246. arbutin transport via PEP:Pyr PTS, periplasmatic
   Arbutin [periplasm] + Phosphoenolpyruvate [cytosol] => Arbutin 6-phosphate [cytosol] + Pyruvate [cytosol]

247. L-arginine diffusion extracellular to periplasm
   L-arginine [extracellular space] <=> L-arginine [periplasm]

248. Y+Lat2 Utilized Transport, periplasmatic
   L-arginine [periplasm] + Ornithine [cytosol] <=> L-arginine [cytosol] + Ornithine [periplasm]

249. ornithine transport via ABC system, periplasmatic, EC 3.6.3.21
   ATP [cytosol] + H2O [cytosol] + Ornithine [periplasm] => ADP [cytosol] + H+ [cytosol] + Ornithine [cytosol] + phosphate [cytosol]

250. putrescine/ornithine antiporter, periplasmatic
   Ornithine [cytosol] + Putrescine [periplasm] <=> Ornithine [periplasm] + Putrescine [cytosol]

251. Ornithine diffusion extracellular to periplasm
   Ornithine [extracellular space] <=> Ornithine [periplasm]

252. putrescine excretion (cytosol to extracellular), periplasmatic
   Putrescine [cytosol] => Putrescine [periplasm]

253. Putrescine-ABC transport, periplasmatic, EC 3.6.3.31
   ATP [cytosol] + H2O [cytosol] + Putrescine [periplasm] => ADP [cytosol] + H+ [cytosol] + phosphate [cytosol] + Putrescine [cytosol]

254. putrescine transport in via proton symport, periplasmatic
   H+ [periplasm] + Putrescine [periplasm] => H+ [cytosol] + Putrescine [cytosol]

255. Putrescine diffusion extracellular to periplasm
   Putrescine [extracellular space] <=> Putrescine [periplasm]

256. L-asparagine diffusion extracellular to periplasm
   L-asparagine [extracellular space] <=> L-asparagine [periplasm]

257. L-asparagine reversible transport via proton symport, periplasmatic
   L-asparagine [periplasm] + H+ [periplasm] <=> L-asparagine [cytosol] + H+ [cytosol]

258. arsenite diffusion extracellular to periplasm
   arsenite [extracellular space] <=> arsenite [periplasm]

259. arsenite transport via diffusion, periplasmatic
   arsenite [periplasm] <=> arsenite [cytosol]

260. arsenate diffusion extracellular to periplasm
   arsenate [extracellular space] <=> arsenate [periplasm]

261. Arsenate transport via permease, periplasmatic
   arsenate [periplasm] <=> arsenate [cytosol]

262. L-aspartate diffusion extracellular to periplasm
   L-aspartate [extracellular space] <=> L-aspartate [periplasm]

263. L-aspartate transport via ABC system, periplasmatic, EC 3.6.3.21
   L-aspartate [periplasm] + ATP [cytosol] + H2O [cytosol] => ADP [cytosol] + L-aspartate [cytosol] + H+ [cytosol] + phosphate [cytosol]

264. Aspartate transport via proton symport (2 H) irreversible, periplasmatic
   L-aspartate [periplasm] + 2 H+ [periplasm] => L-aspartate [cytosol] + 2 H+ [cytosol]

265. L-asparate transport via proton symport (3 H), periplasmatic
   L-aspartate [periplasm] + 3 H+ [periplasm] => L-aspartate [cytosol] + 3 H+ [cytosol]

266. beta-glucuronidase reaction product export atorvastatin-acid, periplasmatic
   atorvastatin-acid [cytosol] => atorvastatin-acid [periplasm]

267. atorvastatin-acid diffusion extracellular to periplasm
   atorvastatin-acid [extracellular space] <=> atorvastatin-acid [periplasm]

268. atorvastatin-acyl-glucuronide / G2 diffusion extracellular to periplasm
   atorvastatin-acyl-glucuronide / G2 [extracellular space] <=> atorvastatin-acyl-glucuronide / G2 [periplasm]

269. Glucuronate transport in via proton symport atorvastatin-acyl-glucuronide / G2, periplasmatic
   atorvastatin-acyl-glucuronide / G2 [periplasm] + H+ [periplasm] => atorvastatin-acyl-glucuronide / G2 [cytosol] + H+ [cytosol]
The Consensus Genome-Scale Metabolic Model of Yeast (kaistsystemsbiology/MEResource): NAD Metabolism
Organism: Saccharomyces cerevisiae S288C
4 reactions and 7 genes.
The model file names no subsystems; reactions are grouped by the subsystem or pathway that their identifiers have in BiGG, VMH, KEGG or MetaCyc.

- ATP + deamido-NAD(+) + H2O + L-glutamine => AMP + diphosphate + H+ + L-glutamate + NAD in the cytoplasm. NAD synthase (EC 6.3.5.1), encoded by QNS1. PMID 12771147.
- ATP + H+ + NMN => diphosphate + NAD in the nucleus. nicotinamide-nucleotide adenylyltransferase (EC 2.7.7.1, 2.7.7.18), encoded by NMA2 or NMA1. PMID 15078171.
- nicotinamide riboside + phosphate => alpha-D-ribose 1-phosphate(2-) + H+ + nicotinamide in the cytoplasm. purine-nucleoside phosphorylase (EC 2.4.2.1, 2.4.2.28, 3.2.2.3), encoded by URH1 and MEU1 and PNP1. PMID 17482543.
- nicotinamide + S-adenosyl-L-methionine => 1-methylnicotinamide + S-adenosyl-L-homocysteine in the cytoplasm. nicotinamide N-methyltransferase (EC 2.1.1.-), encoded by NNT1. PMID 12736687.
-*-
## TASK REQUIREMENTS
Would you quote everything above from the line containing "Putrescine [extracellular space]" down to the line containing "260. arsenate diffusion"? Include both of those lines and nothing else.

## RESPONSE BELOW
   Putrescine [extracellular space] <=> Putrescine [periplasm]

256. L-asparagine diffusion extracellular to periplasm
   L-asparagine [extracellular space] <=> L-asparagine [periplasm]

257. L-asparagine reversible transport via proton symport, periplasmatic
   L-asparagine [periplasm] + H+ [periplasm] <=> L-asparagine [cytosol] + H+ [cytosol]

258. arsenite diffusion extracellular to periplasm
   arsenite [extracellular space] <=> arsenite [periplasm]

259. arsenite transport via diffusion, periplasmatic
   arsenite [periplasm] <=> arsenite [cytosol]

260. arsenate diffusion extracellular to periplasm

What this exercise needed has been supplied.